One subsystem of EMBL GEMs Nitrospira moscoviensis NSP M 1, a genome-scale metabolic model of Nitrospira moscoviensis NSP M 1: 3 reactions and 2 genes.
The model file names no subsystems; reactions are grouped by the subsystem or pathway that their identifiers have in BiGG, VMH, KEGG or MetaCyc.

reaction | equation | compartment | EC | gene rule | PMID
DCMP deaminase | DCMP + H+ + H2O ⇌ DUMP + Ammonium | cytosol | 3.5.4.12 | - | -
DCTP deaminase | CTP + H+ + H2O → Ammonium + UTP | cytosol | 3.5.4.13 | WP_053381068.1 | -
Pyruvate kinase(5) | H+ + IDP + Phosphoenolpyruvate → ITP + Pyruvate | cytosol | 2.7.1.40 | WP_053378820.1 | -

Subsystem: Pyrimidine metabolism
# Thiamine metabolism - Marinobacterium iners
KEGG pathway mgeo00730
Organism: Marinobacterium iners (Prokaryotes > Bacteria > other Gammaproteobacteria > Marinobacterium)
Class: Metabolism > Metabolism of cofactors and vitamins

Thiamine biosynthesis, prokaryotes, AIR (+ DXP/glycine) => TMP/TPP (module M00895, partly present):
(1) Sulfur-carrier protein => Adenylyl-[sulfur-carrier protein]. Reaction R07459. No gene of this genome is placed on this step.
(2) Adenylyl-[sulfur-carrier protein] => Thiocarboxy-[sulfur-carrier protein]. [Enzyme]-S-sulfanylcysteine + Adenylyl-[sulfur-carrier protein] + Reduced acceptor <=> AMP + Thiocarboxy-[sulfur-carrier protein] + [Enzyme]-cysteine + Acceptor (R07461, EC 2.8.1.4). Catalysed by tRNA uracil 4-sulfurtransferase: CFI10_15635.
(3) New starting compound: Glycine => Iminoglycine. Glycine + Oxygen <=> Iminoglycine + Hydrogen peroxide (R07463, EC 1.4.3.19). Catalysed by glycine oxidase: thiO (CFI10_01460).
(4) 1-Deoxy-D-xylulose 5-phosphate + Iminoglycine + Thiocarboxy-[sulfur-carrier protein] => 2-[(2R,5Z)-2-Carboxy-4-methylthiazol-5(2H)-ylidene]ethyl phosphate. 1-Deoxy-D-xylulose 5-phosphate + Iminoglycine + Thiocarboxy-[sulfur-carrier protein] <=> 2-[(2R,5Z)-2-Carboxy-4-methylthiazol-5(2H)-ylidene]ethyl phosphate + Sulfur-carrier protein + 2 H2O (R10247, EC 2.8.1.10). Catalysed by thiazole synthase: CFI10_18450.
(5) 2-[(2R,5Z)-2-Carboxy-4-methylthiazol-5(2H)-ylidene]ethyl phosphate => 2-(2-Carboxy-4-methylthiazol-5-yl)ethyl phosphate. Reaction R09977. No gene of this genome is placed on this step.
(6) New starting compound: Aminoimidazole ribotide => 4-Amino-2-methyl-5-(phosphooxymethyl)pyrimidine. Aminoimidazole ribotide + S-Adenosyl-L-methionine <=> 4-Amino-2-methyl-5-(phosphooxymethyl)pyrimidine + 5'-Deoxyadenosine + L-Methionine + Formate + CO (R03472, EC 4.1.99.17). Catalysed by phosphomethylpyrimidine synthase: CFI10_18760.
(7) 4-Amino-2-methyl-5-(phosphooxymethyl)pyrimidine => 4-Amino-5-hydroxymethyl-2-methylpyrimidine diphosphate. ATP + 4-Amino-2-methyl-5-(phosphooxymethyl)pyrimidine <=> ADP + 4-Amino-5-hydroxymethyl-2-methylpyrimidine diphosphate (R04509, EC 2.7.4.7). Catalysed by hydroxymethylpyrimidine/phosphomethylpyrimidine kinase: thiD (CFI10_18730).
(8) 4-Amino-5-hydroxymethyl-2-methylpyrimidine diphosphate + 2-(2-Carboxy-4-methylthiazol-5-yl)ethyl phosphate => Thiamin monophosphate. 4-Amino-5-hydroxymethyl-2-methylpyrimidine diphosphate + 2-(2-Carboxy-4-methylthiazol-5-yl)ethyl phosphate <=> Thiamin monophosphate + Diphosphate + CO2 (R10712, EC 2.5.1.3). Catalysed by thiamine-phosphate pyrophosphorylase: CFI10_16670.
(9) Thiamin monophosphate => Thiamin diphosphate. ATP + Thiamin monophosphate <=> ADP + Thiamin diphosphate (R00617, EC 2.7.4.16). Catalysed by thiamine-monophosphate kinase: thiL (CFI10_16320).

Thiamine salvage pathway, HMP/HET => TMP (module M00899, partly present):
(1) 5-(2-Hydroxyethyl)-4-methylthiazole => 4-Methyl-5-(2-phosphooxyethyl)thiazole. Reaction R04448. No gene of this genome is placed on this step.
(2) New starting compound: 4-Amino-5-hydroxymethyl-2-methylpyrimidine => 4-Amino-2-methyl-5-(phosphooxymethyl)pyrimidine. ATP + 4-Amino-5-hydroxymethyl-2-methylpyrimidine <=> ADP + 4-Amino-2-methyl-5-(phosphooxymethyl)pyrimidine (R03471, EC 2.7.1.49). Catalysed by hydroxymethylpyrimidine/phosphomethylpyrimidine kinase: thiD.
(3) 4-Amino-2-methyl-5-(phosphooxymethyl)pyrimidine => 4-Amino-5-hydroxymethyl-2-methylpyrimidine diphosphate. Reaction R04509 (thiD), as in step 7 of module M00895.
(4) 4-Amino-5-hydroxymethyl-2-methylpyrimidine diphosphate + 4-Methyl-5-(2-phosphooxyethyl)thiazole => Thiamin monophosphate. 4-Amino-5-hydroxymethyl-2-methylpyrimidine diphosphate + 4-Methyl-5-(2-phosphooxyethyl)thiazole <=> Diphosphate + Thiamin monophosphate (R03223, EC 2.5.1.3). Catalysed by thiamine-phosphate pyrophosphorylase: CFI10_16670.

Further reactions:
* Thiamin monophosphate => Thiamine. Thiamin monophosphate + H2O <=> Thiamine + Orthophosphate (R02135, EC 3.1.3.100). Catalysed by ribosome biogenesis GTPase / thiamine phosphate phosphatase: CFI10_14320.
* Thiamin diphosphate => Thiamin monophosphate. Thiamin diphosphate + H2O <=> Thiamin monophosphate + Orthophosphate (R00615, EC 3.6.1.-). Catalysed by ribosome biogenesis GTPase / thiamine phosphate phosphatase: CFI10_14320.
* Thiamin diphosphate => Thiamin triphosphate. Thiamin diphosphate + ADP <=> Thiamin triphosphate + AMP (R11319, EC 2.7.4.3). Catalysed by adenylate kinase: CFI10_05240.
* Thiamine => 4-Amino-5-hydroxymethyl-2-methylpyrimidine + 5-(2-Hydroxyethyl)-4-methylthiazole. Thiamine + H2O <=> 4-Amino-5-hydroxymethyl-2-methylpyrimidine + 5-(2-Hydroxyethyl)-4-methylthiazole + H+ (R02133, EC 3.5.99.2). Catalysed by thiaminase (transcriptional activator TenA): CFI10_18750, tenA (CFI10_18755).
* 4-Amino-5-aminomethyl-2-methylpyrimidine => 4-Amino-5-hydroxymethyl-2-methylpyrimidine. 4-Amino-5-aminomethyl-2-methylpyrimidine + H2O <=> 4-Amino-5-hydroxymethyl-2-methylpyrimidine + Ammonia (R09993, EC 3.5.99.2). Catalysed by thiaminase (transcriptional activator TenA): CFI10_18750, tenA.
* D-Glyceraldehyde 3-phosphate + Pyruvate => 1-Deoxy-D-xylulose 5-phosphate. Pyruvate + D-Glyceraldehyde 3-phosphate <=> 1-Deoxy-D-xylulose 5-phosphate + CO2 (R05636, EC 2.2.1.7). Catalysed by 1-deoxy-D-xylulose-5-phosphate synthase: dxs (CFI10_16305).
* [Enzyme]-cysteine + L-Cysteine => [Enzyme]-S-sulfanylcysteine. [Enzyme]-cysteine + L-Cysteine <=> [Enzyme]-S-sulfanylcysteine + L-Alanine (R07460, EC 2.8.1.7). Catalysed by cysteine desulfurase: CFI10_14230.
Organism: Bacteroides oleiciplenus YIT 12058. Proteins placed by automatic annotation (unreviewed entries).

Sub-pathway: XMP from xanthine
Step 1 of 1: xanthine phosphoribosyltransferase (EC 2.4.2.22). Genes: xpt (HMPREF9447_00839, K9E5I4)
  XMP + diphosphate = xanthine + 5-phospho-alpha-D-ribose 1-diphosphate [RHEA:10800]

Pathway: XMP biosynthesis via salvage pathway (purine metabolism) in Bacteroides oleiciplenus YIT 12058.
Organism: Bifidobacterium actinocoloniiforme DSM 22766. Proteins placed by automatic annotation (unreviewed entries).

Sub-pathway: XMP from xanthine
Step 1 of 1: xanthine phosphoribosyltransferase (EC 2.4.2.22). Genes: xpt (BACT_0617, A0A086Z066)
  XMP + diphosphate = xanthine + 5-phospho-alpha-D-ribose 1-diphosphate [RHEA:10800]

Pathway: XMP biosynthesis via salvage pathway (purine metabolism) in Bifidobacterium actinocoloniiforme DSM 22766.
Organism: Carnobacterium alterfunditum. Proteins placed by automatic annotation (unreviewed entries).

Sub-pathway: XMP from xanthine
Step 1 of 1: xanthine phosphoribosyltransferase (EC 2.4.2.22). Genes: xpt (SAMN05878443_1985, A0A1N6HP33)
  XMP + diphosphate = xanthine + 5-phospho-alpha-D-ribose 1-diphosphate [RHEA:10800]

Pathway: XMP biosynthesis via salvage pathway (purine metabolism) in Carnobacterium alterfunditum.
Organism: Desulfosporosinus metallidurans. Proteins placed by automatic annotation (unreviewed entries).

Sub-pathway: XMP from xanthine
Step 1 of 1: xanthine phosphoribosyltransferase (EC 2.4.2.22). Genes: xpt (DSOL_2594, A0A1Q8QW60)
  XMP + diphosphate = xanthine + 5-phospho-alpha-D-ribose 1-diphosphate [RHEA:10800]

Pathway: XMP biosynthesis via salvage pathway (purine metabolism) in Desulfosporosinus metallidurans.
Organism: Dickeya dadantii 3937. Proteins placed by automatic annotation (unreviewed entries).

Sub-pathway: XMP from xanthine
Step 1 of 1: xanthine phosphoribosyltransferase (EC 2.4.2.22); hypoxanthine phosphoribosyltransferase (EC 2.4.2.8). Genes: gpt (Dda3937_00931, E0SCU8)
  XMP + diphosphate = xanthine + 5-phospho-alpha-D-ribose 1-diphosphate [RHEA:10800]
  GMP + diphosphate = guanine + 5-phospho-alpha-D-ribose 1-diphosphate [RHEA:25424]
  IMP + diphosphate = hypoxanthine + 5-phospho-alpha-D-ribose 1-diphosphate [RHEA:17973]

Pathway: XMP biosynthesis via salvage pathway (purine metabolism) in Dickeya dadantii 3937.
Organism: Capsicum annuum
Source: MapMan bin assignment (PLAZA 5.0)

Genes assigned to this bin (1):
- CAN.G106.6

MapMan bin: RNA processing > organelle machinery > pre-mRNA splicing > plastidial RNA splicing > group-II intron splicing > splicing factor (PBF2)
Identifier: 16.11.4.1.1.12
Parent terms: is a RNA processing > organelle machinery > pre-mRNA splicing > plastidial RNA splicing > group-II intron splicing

DESCRIPTION OF THE TASK: Looking at the entries above, can you reproduce exactly the lines from the one that holds "reaction | equation" through the one that holds "Class: Metabolism >", and only those?

TASK RESPONSE:
reaction | equation | compartment | EC | gene rule | PMID
DCMP deaminase | DCMP + H+ + H2O ⇌ DUMP + Ammonium | cytosol | 3.5.4.12 | - | -
DCTP deaminase | CTP + H+ + H2O → Ammonium + UTP | cytosol | 3.5.4.13 | WP_053381068.1 | -
Pyruvate kinase(5) | H+ + IDP + Phosphoenolpyruvate → ITP + Pyruvate | cytosol | 2.7.1.40 | WP_053378820.1 | -

Subsystem: Pyrimidine metabolism
# Thiamine metabolism - Marinobacterium iners
KEGG pathway mgeo00730
Organism: Marinobacterium iners (Prokaryotes > Bacteria > other Gammaproteobacteria > Marinobacterium)
Class: Metabolism > Metabolism of cofactors and vitamins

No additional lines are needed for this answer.